▸ **WORK TO BE COMPLETED**: Exactly reproduce the line containing "Column: main.nxml--Gene_name" together with every line after it, through the end of the entries, and give nothing more.

[Start of section]

Gene lists read by software from the paper's tables and supplementary files (Rummagene). Names were converted to human gene symbols, whatever the organism studied; row order is not kept.

Genes (36): GRID1, PIK3CA, SLIT2, RUNX1T1, PPEF2, NOTCH2, RB1, ADGRD1, RASGRF2, CDKN2A, EP300, SMO, TRRAP, TP53, LRRK2, GPR55, CREBBP, FGFR1, NOTCH1, COBL, BCL2, RAB37, PTPRD, RASGRF1, DMBX1, NOTCH3, CCNE1, MED12L, MYCL, PRKD3, PTEN, CDK14, STK38, EPHA7, SOX2, ADGRF3
Column: main.nxml--Gene_name
Caption: ‘Genes of Interest in SCLC’ (16/37) significantly changed expression in C4, compared to control (**Table 2**)  Expression of NCI ‘Genes of Interest in SCLC’ in control and C4 samples, as determined by RNA-Seq. Expression values are expressed as FPKM. Italics identify genes with non-significant differential expression between control and C4 and expression below one FPKM in both samplesBCL2†CCNE1†CDK14‡CDKN2ACOBL†CREBBP‡DMBX1EP300EPHA7‡FGFR1GPR113GPR133GPR55GRID1LRRK2MED12L†MLL (KMT2A)MYCL†NOTCH1‡NOTCH2‡NOTCH3PIK3CAPPEF2PRKD3PTEN†PTPRDRAB37†RASGRF1RASGRF2RB1RUNX1T1‡SLIT2‡SMO†SOX2†STK38TP53TRRAP

Paper: PMC5133678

[End of section]

▸ **TASK RESPONSE**:
Column: main.nxml--Gene_name
Caption: ‘Genes of Interest in SCLC’ (16/37) significantly changed expression in C4, compared to control (**Table 2**)  Expression of NCI ‘Genes of Interest in SCLC’ in control and C4 samples, as determined by RNA-Seq. Expression values are expressed as FPKM. Italics identify genes with non-significant differential expression between control and C4 and expression below one FPKM in both samplesBCL2†CCNE1†CDK14‡CDKN2ACOBL†CREBBP‡DMBX1EP300EPHA7‡FGFR1GPR113GPR133GPR55GRID1LRRK2MED12L†MLL (KMT2A)MYCL†NOTCH1‡NOTCH2‡NOTCH3PIK3CAPPEF2PRKD3PTEN†PTPRDRAB37†RASGRF1RASGRF2RB1RUNX1T1‡SLIT2‡SMO†SOX2†STK38TP53TRRAP

Paper: PMC5133678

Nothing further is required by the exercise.